Part of the Government’s response was to promote and extend the use of P scales. It announced its intention to include the scales in the annual data collection exercise and feed information back to schools in the PAT (pupil achievement tracker) and Panda (performance and assessment) reports.

Other changes introduced at the same time included minor adjustments to the core subject scales and the separation of the scales for speaking and listening: a single scale was unsatisfactory because the development of receptive communication is usually ahead of expression.

The gap some had perceived between P8 and national curriculum level 1 was examined and found to be caused by a change in style of assessment, rather than a jump in the expected performance level.

The scales were checked for their usefulness for target-setting and tweaked appropriately. Hundreds of classroom teachers working with students with learning difficulties attended consultative conferences on the proposals.

The results were published on the QCA website and replaced any earlier P scales.

THE FUTURE

The Department for Education and Skills has raised the possibility of using P scales in performance tables, but it seems unlikely that they could be introduced while schools are using them voluntarily.

Whatever the rationale, an appropriately collaborative approach to increasing their use is being followed.
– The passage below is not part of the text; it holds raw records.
MapMan bin: Protein biosynthesis > ribosome biogenesis > large ribosomal subunit (LSU) > LSU processome > pre-60S ribosomal subunit nuclear assembly > regulatory GTPase (NUG1/NSN1)
Species: Arabidopsis thaliana
Database: MapMan bin assignment (PLAZA 5.0)
Identifier: 17.1.2.2.1.9
Parent terms: is a Protein biosynthesis > ribosome biogenesis > large ribosomal subunit (LSU) > LSU processome > pre-60S ribosomal subunit nuclear assembly

Genes assigned to this bin (1):
- NSN1 (GTP-binding family protein)
# Proteasome - Siniperca chuatsi (mandarin fish)
KEGG pathway schu03050
Organism: Siniperca chuatsi (mandarin fish) (Eukaryotes > Animals > Fishes > other Teleostei)
Class: Genetic Information Processing > Folding, sorting and degradation

The proteasome is a protein-destroying apparatus involved in many essential cellular functions, such as regulation of cell cycle, cell differentiation, signal transduction pathways, antigen processing for appropriate immune responses, stress signaling, inflammatory responses, and apoptosis. It is capable of degrading a variety of cellular proteins in a rapid and timely fashion and most substrate proteins are modified by ubiquitin before their degradation by the proteasome. The proteasome is a large protein complex consisting of a proteolytic core called the 20S particle and ancillary factors that regulate its activity in various ways. The most common form is the 26S proteasome containing one 20S core particle and two 19S regulatory particles that enable the proteasome to degrade ubiquitinated proteins by an ATP-dependent mechanism. Another form is the immunoproteasome containing two 11S regulatory particles, PA28 alpha and PA28 beta, which are induced by interferon gamma under the conditions of intensified immune response. Other regulatory particles include PA28 gamma and PA200. Although PA28 gamma also belongs to a family of activators of the 20S proteasome, it is localized within the nucleus and forms a homoheptamer. PA28 gamma has been implicated in the regulation of cell cycle progression and apoptosis. PA200 has been identified as a large nuclear protein that stimulates proteasomal hydrolysis of peptides.

Genes:
- psma1 (122874580): proteasome subunit alpha type-1 [K02725; EC 3.4.25.1]
- psma2a (122881026): 20S proteasome subunit alpha 2 [K02726; EC 3.4.25.1]
- psma3 (122861711): 20S proteasome subunit alpha 7 [K02727; EC 3.4.25.1]
- psma4 (122874629): 20S proteasome subunit alpha 3 [K02728; EC 3.4.25.1]
- 122874835: 20S proteasome subunit alpha 3 [K02728; EC 3.4.25.1]
- psma5 (122867974): 20S proteasome subunit alpha 5 [K02729; EC 3.4.25.1]
- psma6a (122862270): 20S proteasome subunit alpha 1 [K02730; EC 3.4.25.1]
- 122863349: 20S proteasome subunit alpha 1 [K02730; EC 3.4.25.1]
- psma6l (122878501): 20S proteasome subunit alpha 1 [K02730; EC 3.4.25.1]
- psma8 (122886576): 20S proteasome subunit alpha 4 [K02731; EC 3.4.25.1]
- psmb1 (122867585): 20S proteasome subunit beta 6 [K02732; EC 3.4.25.1]
- psmb2 (122865045): 20S proteasome subunit beta 4 [K02734; EC 3.4.25.1]
- psmb3 (122873197): 20S proteasome subunit beta 3 [K02735; EC 3.4.25.1]
- psmb4 (122864571): 20S proteasome subunit beta 7 [K02736; EC 3.4.25.1]
- psmb5 (122886773): 20S proteasome subunit beta 5 [K02737; EC 3.4.25.1]
- psmb12 (122864412): 20S proteasome subunit beta 1 [K02738; EC 3.4.25.1]
- psmb6 (122870270): 20S proteasome subunit beta 1 [K02738; EC 3.4.25.1]
- psmb13a (122864410): 20S proteasome subunit beta 2 [K02739; EC 3.4.25.1]
- psmb7 (122865283): 20S proteasome subunit beta 2 [K02739; EC 3.4.25.1]
- psmb10 (122865823): 20S proteasome subunit beta 2 [K02739; EC 3.4.25.1]
- psmb8a (122864411): 20S proteasome subunit beta 8 [K02740; EC 3.4.25.1]
- psmb9a (122864413): 20S proteasome subunit beta 9 [K02741; EC 3.4.25.1]
- psmd2 (122879505): 26S proteasome regulatory subunit N1 [K03028]
- psmd14 (122878394): 26S proteasome regulatory subunit N11 [K03030]
- psmd8 (122878651): 26S proteasome regulatory subunit N12 [K03031]
- psmd1 (122878363): 26S proteasome regulatory subunit N2 [K03032]
- psmd3 (122868833): 26S proteasome regulatory subunit N3 [K03033]
- psmd12 (122873479): 26S proteasome regulatory subunit N5 [K03035]
- psmd11b (122867592): 26S proteasome regulatory subunit N6 [K03036]
- 122868411: 26S proteasome regulatory subunit N6 [K03036]
- psmd6 (122887962): 26S proteasome regulatory subunit N7 [K03037]
- psmd7 (122875017): 26S proteasome regulatory subunit N8 [K03038]
- psmd13 (122877371): 26S proteasome regulatory subunit N9 [K03039]
- psmc2 (122871643): 26S proteasome regulatory subunit T1 [K03061]
- psmc1b (122863213): 26S proteasome regulatory subunit T2 [K03062]
- psmc4 (122881745): 26S proteasome regulatory subunit T3 [K03063]
- psmc6 (122862884): 26S proteasome regulatory subunit T4 [K03064]
- psmc3 (122867231): 26S proteasome regulatory subunit T5 [K03065]
- psmc5 (122868131): 26S proteasome regulatory subunit T6 [K03066]
- adrm1 (122882609): 26S proteasome regulatory subunit N13 [K06691]
- 122882870: 26S proteasome regulatory subunit N13 [K06691]
- psmd9 (122876278): 26S proteasome regulatory subunit N4 [K06693]
- psme1 (122866815): proteasome activator subunit 1 (PA28 alpha) [K06696]
- psme2 (122866880): proteasome activator subunit 2 (PA28 beta) [K06697]
- psme3 (122867325): proteasome activator complex subunit 3 [K06698]
- psme4b (122867643): proteasome activator subunit 4 [K06699]
- psme4a (122884364): proteasome activator subunit 4 [K06699]
- psmf1 (122870233): proteasome inhibitor PI31 subunit [K06700]
- 122877919: 20S proteasome subunit beta 11 [K11598; EC 3.4.25.1]
- psmb11a (122886713): 20S proteasome subunit beta 11 [K11598; EC 3.4.25.1]
- 122866924: proteasome maturation protein [K11599]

From this summer the DfES will invite schools to use P scales to report the attainment of any child with special educational needs working below national curriculum level 1.

The QCA has published exemplar materials for those using the scales, with case studies from mainstream and special schools.

To map a longer-term future we need to remember the scales were originally designed for school improvement through target-setting and review. Some special schools have taken their enthusiasm for the scales too far; they seem to have become the curriculum rather than the tools for its development.

We must take equal care about their national role. Target-setting and review using P scales or other national curriculum levels is arguably always a value-added exercise. You start with a plan for an individual or cohort’s progress and check what they have achieved. As a self-evaluation and monitoring approach, this is uncontroversial.

Some local authorities already gather P scale results and offer schools print-outs of them collated for internal analysis; some schools use systems such as those provided by QCA collated results or by commercial schemes. It is reasonable to extend that approach to a system that allows schools to bench-mark their results against others.

But politicians with ambitions to take the P scales into the annual performance tables need to realise that they risk discrediting a useful resource that was not designed for that role.

Nick Peacey is co-ordinator of the Special Educational Needs Joint Initiative for Training at the Institute of Education, University of London. He led the team commissioned by QCA to review the core subject P scales in 2004.